The production process itself is manual to a degree that surprises those who have not seen it up close. Notes taken imperfectly from subject matter expert interviews. Content drafted through multiple rounds of review. Production, approval, deployment — each step handled by a different set of hands, each handoff introducing delay and quality degradation. When the underlying knowledge changes — a regulation updated, a new process introduced — the entire cycle begins again.

In his work designing learning systems for institutions in the Gulf, Singh identified this vendor dependency as a root cause of why organisations with significant budgets and genuine commitment to workforce capability consistently failed to produce training that remained current. He developed governance frameworks intended to bring more of the intelligence generated through content development back inside the institution — structures that gave internal teams greater ownership of the knowledge being codified, rather than leaving it in the hands of vendors with no long-term stake in its quality.

The Learner Who Was Never in the Room

There is a final dimension to Singh’s diagnosis that is both the most obvious and, given its persistence, the most telling.

In the overwhelming majority of learning programmes he encountered across governments, corporations, and universities, the people who would ultimately sit through the training played no meaningful role in determining what it covered or how it was structured. Content got built by teams operating one, two, sometimes three steps removed from the people it was designed to serve.

“The learner is almost never consulted,” Singh says. “What they need to know, what format would help them, what they already understand — none of that is reliably part of the design process. And when you ask why, the answer is always the same: it takes time, it requires access, it complicates a process that is already difficult to manage at scale. So it gets skipped. Repeatedly, across organisations that know better.”
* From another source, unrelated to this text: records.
Glycerophospholipid metabolism - Bifidobacterium animalis subsp. lactis BLC1
KEGG pathway bbc00564
Organism: Bifidobacterium animalis subsp. lactis BLC1 (Prokaryotes > Bacteria > Actinomycetota > Bifidobacterium)
Class: Metabolism > Lipid metabolism

Reactions:
- Phosphatidate => CDP-diacylglycerol. CTP + Phosphatidate <=> Diphosphate + CDP-diacylglycerol (R01799, EC 2.7.7.41). Catalysed by phosphatidate cytidylyltransferase: BLC1_0742.
- sn-Glycerol 3-phosphate <=> Glycerone phosphate. sn-Glycerol 3-phosphate + NAD+ <=> Glycerone phosphate + NADH + H+ (R00842, EC 1.1.1.94). Catalysed by glycerol-3-phosphate dehydrogenase (NAD(P)+): BLC1_0237.
- 1-Acyl-sn-glycerol 3-phosphate => Phosphatidate. Phosphatidate + CoA <=> 1-Acyl-sn-glycerol 3-phosphate + Acyl-CoA (R02241, EC 2.3.1.51). Catalysed by 1-acyl-sn-glycerol-3-phosphate acyltransferase: BLC1_1063.
- sn-Glycerol 3-phosphate <=> Glycerone phosphate. sn-Glycerol 3-phosphate + NADP+ <=> Glycerone phosphate + NADPH + H+ (R00844, EC 1.1.1.94). Catalysed by glycerol-3-phosphate dehydrogenase (NAD(P)+): BLC1_0237.
- CDP-diacylglycerol => Phosphatidylglycerophosphate. CDP-diacylglycerol + sn-Glycerol 3-phosphate <=> CMP + Phosphatidylglycerophosphate (R01801, EC 2.7.8.5). Catalysed by CDP-diacylglycerol---glycerol-3-phosphate 3-phosphatidyltransferase: BLC1_1074, BLC1_0790.
- CDP-diacylglycerol + Phosphatidylglycerol => Cardiolipin. Phosphatidylglycerol + CDP-diacylglycerol <=> Cardiolipin + CMP (R02030, EC 2.7.8.41). Catalysed by cardiolipin synthase (CMP-forming): BLC1_0759.

Other genes on the map:
- BLC1_0086: lysophospholipase l2 pldb [K01048; EC 3.1.1.5]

Working on programmes where the consequences of this gap were visible — where employees trained on content that did not reflect their actual roles continued making the same errors, where public service professionals completed programmes that had no measurable effect on how they worked — reinforced for Singh that the learner consultation problem was not a peripheral issue but a central one.
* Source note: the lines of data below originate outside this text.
A KEGG organism pathway
Organism: Francisella tularensis subsp. tularensis TIGB03 (Prokaryotes > Bacteria > other Gammaproteobacteria > Francisella)

## Reaction sequence 1
Step 1: UDP-N-acetyl-alpha-D-glucosamine => UDP-N-acetyl-2-amino-2-deoxy-D-glucuronate. UDP-N-acetyl-alpha-D-glucosamine + 2 NAD+ + H2O <=> UDP-N-acetyl-2-amino-2-deoxy-D-glucuronate + 2 NADH + 2 H+ (R00421, EC 1.1.1.136). Catalysed by UDP-N-acetyl-D-glucosamine/UDP-N-acetyl-D-galactosamine dehydrogenase: wbtE (FTU_1478).
Step 2: UDP-N-acetyl-2-amino-2-deoxy-D-glucuronate <=> UDP-N-acetyl-D-galactosaminuronic acid (R08706, EC 5.1.3.45). Catalysed by UDP-N-acetylglucosamine/UDP-N-acetyl-alpha-D-glucosaminouronate 4-epimerase: wbtF (FTU_1477).
Step 3: From the substrate of step 1: UDP-N-acetyl-alpha-D-glucosamine <=> UDP-N-acetyl-D-galactosamine (R00418, EC 5.1.3.7). Catalysed by UDP-N-acetylglucosamine/UDP-N-acetyl-alpha-D-glucosaminouronate 4-epimerase: wbtF.
Step 4: UDP-N-acetyl-D-galactosamine => UDP-N-acetyl-D-galactosaminuronic acid. UDP-N-acetyl-D-galactosamine + 2 NAD+ + H2O <=> UDP-N-acetyl-D-galactosaminuronic acid + 2 NADH + 2 H+ (R06894, EC 1.1.1.-). Catalysed by UDP-N-acetyl-D-glucosamine/UDP-N-acetyl-D-galactosamine dehydrogenase: wbtE.

## Reaction sequence 2
Step 1: D-Glucose 1-phosphate => dTDP-glucose. dTTP + D-Glucose 1-phosphate <=> Diphosphate + dTDP-glucose (R02328, EC 2.7.7.24). Catalysed by glucose-1-phosphate thymidylyltransferase: wbtL (FTU_1469).
Step 2: dTDP-glucose => dTDP-4-oxo-6-deoxy-D-glucose. dTDP-glucose <=> dTDP-4-oxo-6-deoxy-D-glucose + H2O (R06513, EC 4.2.1.46). Catalysed by dTDP-glucose 4,6-dehydratase: wbtM (FTU_1468).
Step 3: dTDP-4-oxo-6-deoxy-D-glucose => dTDP-4-dehydro-beta-L-rhamnose. Reaction R06514. No gene of this genome is placed on this step.
Step 4: dTDP-4-dehydro-beta-L-rhamnose => dTDP-L-rhamnose. Reaction R02777. No gene of this genome is placed on this step.

## Further reactions
* UDP-N-acetyl-alpha-D-glucosamine => UDP-2-acetamido-4-dehydro-2,6-dideoxyglucose. UDP-N-acetyl-alpha-D-glucosamine <=> UDP-2-acetamido-4-dehydro-2,6-dideoxyglucose + H2O (R10266, EC 4.2.1.135). Catalysed by UDP-N-acetylglucosamine 4,6-dehydratase: wbtA (FTU_1482).
* D-Mannose 1-phosphate <=> GDP-mannose. GTP + D-Mannose 1-phosphate <=> Diphosphate + GDP-mannose (R00885, EC 2.7.7.13). Catalysed by mannose-1-phosphate guanylyltransferase: manC (FTU_1467).
* D-Glucose 1-phosphate <=> UDP-glucose. UTP + D-Glucose 1-phosphate <=> Diphosphate + UDP-glucose (R00289, EC 2.7.7.9). Catalysed by UTP--glucose-1-phosphate uridylyltransferase: galU (FTU_0799).
* N-Acetyl-alpha-D-glucosamine 1-phosphate => UDP-N-acetyl-alpha-D-glucosamine. UTP + N-Acetyl-alpha-D-glucosamine 1-phosphate <=> Diphosphate + UDP-N-acetyl-alpha-D-glucosamine (R00416, EC 2.7.7.23). Catalysed by bifunctional UDP-N-acetylglucosamine pyrophosphorylase / glucosamine-1-phosphate N-acetyltransferase: glmU (FTU_0442).

## Other genes on the map
* galE (FTU_0831): UDP-glucose 4-epimerase [K01784; EC 5.1.3.2]
* manB (FTU_1466): Phosphomannomutase [K01840; EC 5.4.2.8]

## Compounds on the map
UDP-glucose; UDP-N-acetyl-alpha-D-glucosamine; UDP-alpha-D-galactose; D-Fructose 6-phosphate; GDP-mannose; D-Glucose 1-phosphate; CMP-N-acetylneuraminate; UDP-glucuronate; UDP-N-acetyl-D-galactosamine; N-Acetylneuraminate; D-Mannose 6-phosphate; GDP-L-fucose; CDP-glucose; UDP-D-galacturonate; D-Mannose 1-phosphate; N-Acetyl-D-mannosamine; dTDP-4-dehydro-beta-L-rhamnose; dTDP-glucose; UDP-N-acetyl-D-mannosamine; CDP-4-dehydro-6-deoxy-D-glucose; GDP-4-dehydro-6-deoxy-D-mannose; CDP-abequose; UDP-L-iduronate; GDP-6-deoxy-D-talose; GDP-6-deoxy-D-mannose; dTDP-6-deoxy-beta-L-talose; dTDP-L-rhamnose; CDP-3,6-dideoxy-D-glucose; CDP-3,6-dideoxy-D-mannose; UDP-alpha-D-galactofuranose; dTDP-4-amino-4,6-dideoxy-D-glucose; CDP-4-dehydro-3,6-dideoxy-D-glucose; dTDP-4-amino-4,6-dideoxy-D-galactose; N-Acetyl-alpha-D-glucosamine 1-phosphate; UDP-N-acetyl-2-amino-2-deoxy-D-glucuronate; UDP-2-acetamido-4-dehydro-2,6-dideoxyglucose; UDP-2-acetamido-4-amino-2,4,6-trideoxy-alpha-D-glucose; dTDP-4-acetamido-4,6-dideoxy-D-glucose; UDP-N-acetyl-D-mannosaminouronate; dTDP-D-fucose; dTDP-4-oxo-6-deoxy-D-glucose; dTDP-3-oxo-6-deoxy-D-glucose; dTDP-3-amino-3,6-dideoxy-D-glucose; UDP-N-acetyl-D-galactosaminuronic acid; CDP-4-dehydro-3,6-dideoxy-D-glucose epimer; CDP-ascarylose; UDP-2,3-diacetamido-2,3-dideoxy-alpha-D-glucuronate; UDP-2,3-diacetamido-2,3-dideoxy-alpha-D-mannuronate; UDP-2-acetamido-2,6-dideoxy-beta-L-arabino-hexos-4-ulose; dTDP-3-amino-3,6-dideoxy-alpha-D-galactopyranose; dTDP-3-dehydro-6-deoxy-alpha-D-galactopyranose; UDP-4-amino-4,6-dideoxy-N-acetyl-beta-L-altrosamine; UDP-2,4-bis(acetamido)-2,4,6-trideoxy-beta-L-altropyranose; 2,4-Bis(acetamido)-2,4,6-trideoxy-beta-L-altropyranose; Pseudaminic acid; CMP-pseudaminic acid; dTDP-3-acetamido-3,6-dideoxy-alpha-D-galactopyranose; UDP-2-acetamido-3-amino-2,3-dideoxy-alpha-D-glucuronate; UDP-2-acetamido-2-deoxy-alpha-D-ribo-hex-3-uluronate; dTDP-4-acetamido-4,6-dideoxy-alpha-D-galactose; GDP-4-dehydro-3,6-dideoxy-alpha-D-mannose; GDP-beta-L-colitose; GDP-4-amino-4,6-dideoxy-alpha-D-mannose; GDP-4-acetamido-4,6-dideoxy-alpha-D-mannose; dTDP-alpha-D-fucofuranose; UDP-2-acetamido-2,6-dideoxy-beta-L-talose; UDP-2-acetamido-2,6-dideoxy-beta-L-lyxo-4-hexulose; UDP-N-acetyl-beta-L-fucosamine; UDP-2-acetamido-2-deoxy-alpha-D-galacturonamide; UDP-2,3-dideoxy-2-acetamido-3-acetamidino-alpha-D-mannuronic acid; UDP-2-acetamido-4-(D-alanylamino)-2,4,6-trideoxy-alpha-D-glucopyranose; UDP-2-acetamido-4-(D-alanylamino)-2,4,6-trideoxy-alpha-D-mannopyranose; 2-Acetamido-4-(D-alanylamino)-2,4,6-trideoxy-D-mannopyranose; 5-N-Acetyl-7-N-(D-alanyl)-legionaminic acid; CMP-5-N-acetyl-7-N-(D-alanyl)-legionaminic acid; UDP-2,4-diacetamido-2,4,6-trideoxy-beta-L-idose; UDP-2,4-diacetamido-2,4,6-trideoxy-beta-L-gulose; 2,4-Diacetamido-2,4,6-trideoxy-beta-L-gulose; 5,7-Diacetamido-3,5,7,9-tetradeoxy-L-glycero-D-galacto-non-2-ulosonic acid; CMP-5,7-diacetamido-3,5,7,9-tetradeoxy-L-glycero-D-galacto-non-2-ulosonic acid; dTDP-3-acetamido-3,6-dideoxy-alpha-D-glucose; UDP-2-acetamido-2,6-dideoxy-beta-L-mannose; UDP-2-acetamido-2,6-dideoxy-beta-L-glucose; UDP-2-acetamido-2,6-dideoxy-alpha-D-galactose; UDP-2-acetamido-2,6-dideoxy-alpha-D-glucose; UDP-2,6-dideoxy-2-acetamidino-beta-L-galactose; UDP-4-amino-4,6-dideoxy-N-acetyl-beta-L-idosamine; GDP-N-formyl-alpha-D-perosamine; UDP-2-acetamido-4-amino-2,4,6-trideoxy-D-galactose; UDP-2-acetamido-2-deoxy-L-altruronic acid

This pathway is O-Antigen nucleotide sugar biosynthesis - Francisella tularensis subsp. tularensis TIGB03.
KEGG pathway ftg00541
Class: Metabolism > Glycan biosynthesis and metabolism

The O-antigen is a repetitive glycan polymer with a repeat unit of two to six sugar residues, and comprises the outermost and immunogenic domain of the lipopolysaccharide (map00540). Most of the sugar residues are derived from nucleotide sugars and the genes for their biosynthesis seem to be well conserved among Gram-negative bacterial species. They include UDP-sugars synthesized from Glc-1P via UDP-Glc or from GlcNAc-1P via UDP-GlcNAc, GDP-sugars synthesized from Fru-6P via GDP-Man, and dTDP-sugars and CDP-sugars synthesized from Glc-1P via dTDP-Glc and CDP-Glc, respectively. CMP-sugars are also synthesized from UDP-GlcNAc. The O-antigen nucleotide sugar biosynthesis genes often form gene clusters with glycosyltransferase genes and other processing genes such as for translocation and polymerization.

## Modules complete in this genome
* CMP-KDO biosynthesis, ribulose-5P => CMP-KDO (M00063)
* UDP-GalNAcA biosynthesis, UDP-GlcNAc => UDP-GalNAcA (M01036)

## Related pathways
* Amino sugar and nucleotide sugar metabolism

His response was to build learner feedback mechanisms into programme design from the outset — not as post-hoc evaluation tools but as inputs to content commissioning. It required persuading institutional clients to slow down the beginning of a content development process in order to speed up its usefulness at the end. It was, as he describes it, one of the harder organisational changes to advocate for — and one of the more consistently impactful when it was adopted.

Singh’s years inside these systems produced a diagnosis that is specific enough to be actionable and grounded enough to be credible. It is a diagnosis he has since turned into the foundation of something he is building — on the basis that understanding a problem this thoroughly and this directly creates an obligation to do more than describe it.